Business Guide
How to Start a Hyperbaric Oxygen Therapy Business in 2026
Complete guide to starting an HBOT business in 2026. Startup costs, licensing overview, chamber selection, staffing requirements, and revenue projections for standalone clinics and add-on practices.

Hyperbaric oxygen therapy is one of the fastest-growing segments in the commercial wellness and medical space. The U.S. market is projected to reach $1.72 billion by 2034, growing at over 7% annually. Clinics, med spas, and medical facilities across the country are adding HBOT as a high-margin revenue stream — and new standalone hyperbaric businesses are opening at a pace not seen in previous years.
If you are evaluating starting a hyperbaric oxygen therapy business in 2026, this guide covers everything you need to know before committing to anything: the two business models available to you, realistic startup costs, licensing requirements, chamber selection, staffing, and revenue projections based on real utilization data.

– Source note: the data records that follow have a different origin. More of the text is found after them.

Fatty acid activation in Chryseobacterium molle DSM 18016
Subsystem of EMBL GEMs Chryseobacterium molle DSM 18016, a genome-scale metabolic model of Chryseobacterium molle DSM 18016. It holds 3 reactions and 1 gene.
The model file names no subsystems; reactions are grouped by the subsystem or pathway that their identifiers have in BiGG, VMH, KEGG or MetaCyc.

reaction | equation | compartment | EC | gene rule | PMID
FACOAL160: Fatty acid  CoA ligase  hexadecanoate | ATP + CoA + Hexadecanoate (n-C16:0) -> AMP + Palmitoyl-CoA (n-C16:0CoA) + Diphosphate | cytosol | 6.2.1.3 | WP_072998852.1 | -
FACOAL181: Fatty acid  CoA ligase  octadecenoate | ATP + CoA + Octadecenoate (n-C18:1) -> AMP + Octadecenoyl-CoA (n-C18:1CoA) + Diphosphate | cytosol | - | - | -
FACOAL80: Fatty-acid--CoA ligase (octanoate) | ATP + CoA + Octanoate (n-C8:0) -> AMP + Octanoyl-CoA (n-C8:0CoA) + Diphosphate | cytosol | 6.2.1.3 | - | -
Organism: Homo sapiens

Predicted complexes listed under this subunit:
COX7A2L, MT-CYB, [this subunit] [hu.MAP]
UQCRQ, MT-CYB, [this subunit], UQCR10 [hu.MAP3]
MAGEB16, [this subunit], MAGEA4, MAGEA9, MAGEA10, SAXO6 [hu.MAP2]

Subunit: UQCRB
Organism: Galdieria sulphuraria
Source: MapMan bin assignment (Mercator4 X4, Ensembl Plants 39)

Genes assigned to this bin (1):
- Gasu_43990 (anaphase-promoting complex subunit 2)

MapMan bin: Coenzyme metabolism > biotin synthesis > biotin:protein ligase
Identifier: 7.6.4
Parent terms: is a Coenzyme metabolism > biotin synthesis
One subsystem of 698960.3 (emmamglass/bacterialvaginosis_interactions), a genome-scale metabolic model of Gardnerella greenwoodii 00703Dmash: 5 reactions and 5 genes.
The model file names no subsystems; reactions are grouped by the subsystem or pathway that their identifiers have in BiGG, VMH, KEGG or MetaCyc.

1. D-Mannose 6-phosphate 1,6-phosphomutase, EC 5.4.2.8
   D-Mannose1-phosphate ⇌ D-mannose-6-phosphate  (cytosol)
   Genes: fsl:EJO69_03760

2. Protein-N(pai)-phosphohistidine:sugar N(pai)-phosphotransferase, EC 2.7.1.69
   D-Mannitol + Protein N-pros-phosphohistidine ⇌ Protein histidine + 1-O-phosphonato-D-mannitol  (cytosol)
   Genes: dat:HRM2_08670

3. Mannose-1-Phosphate Guanylyltransferase, EC 2.7.7.13
   GTP + D-Mannose1-phosphate → PPi + GDP-mannose  (cytosol)
   Genes: ful:C4N20_04100

4. D-Fructose 1-phosphate D-glyceraldehyde-3-phosphate-lyase, EC 4.1.2.13
   D-fructose-1-phosphate ⇌ D-Glyceraldehyde + Glycerone-phosphate  (cytosol)
   Genes: gva:HMPREF0424_0114

5. ATP:D-fructose 6-phosphotransferase, EC 2.7.1.1, 2.7.1.4
   ATP + D-Fructose ⇌ ADP + H+ + 6-O-phosphonato-beta-D-fructofuranose  (cytosol)
   Genes: gva:HMPREF0424_0462

Genes: fsl:EJO69_03760, dat:HRM2_08670, ful:C4N20_04100, gva:HMPREF0424_0114, gva:HMPREF0424_0462

Subsystem: Fructose and mannose metabolism
Protein modification > phosphorylation > CMGC protein kinase superfamily > CK-II protein kinase heterodimer > regulatory subunit beta
Anthoceros agrestis, MapMan bin assignment (PLAZA 5.0)

Identifier: 18.4.3.9.2
Parent terms: is a Protein modification > phosphorylation > CMGC protein kinase superfamily > CK-II protein kinase heterodimer

Genes assigned to this bin (1):
- AagrBONN_evm.TU.Sc2ySwM_117.2158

The Two Paths: Standalone Clinic vs. Add-On to Existing Practice
The single most important decision in starting an HBOT business is whether you are building from scratch or adding hyperbaric therapy to an existing practice. These are fundamentally different business models with different startup costs, timelines, and risk profiles.
Path 1: Add-On to an Existing Practice
This is the fastest path to profitability and the approach we recommend for most buyers.
If you already operate a med spa, chiropractic office, plastic surgery practice, physical therapy clinic, functional medicine practice, or sports recovery center — you already have the three things that take standalone clinics months or years to build: patients, staff, and trust.
Adding the ATAMOX 40 monoplace chamber to an existing practice means:
Your existing patients are your immediate market — no new patient acquisition needed to start
Your fixed overhead is already covered — the chamber adds revenue without adding proportional cost
Your staff can be trained to operate sessions without hiring new clinical headcount
Most practices with established patient bases reach break-even in under 6 months
The math: A chiropractic office with 100 active patients where 20% book one HBOT session per week at $150 per session generates $3,000 per week — $12,000 per month — from patients who are already walking through the door. No Google Ads. No new marketing. Just a room and a chamber.
Path 2: Standalone Hyperbaric Clinic
A standalone HBOT clinic is a viable business but requires more capital, more marketing investment, and a longer ramp-up to consistent profitability.
Without an existing patient base you are starting from zero. You need to build awareness, generate leads, and convert first-time patients — all while your fixed costs run. Plan for 6–12 months before reaching consistent monthly profitability.
Standalone clinics work best in markets where HBOT awareness is already high, where the competitive landscape is thin, and where the operator has a strong marketing background or budget.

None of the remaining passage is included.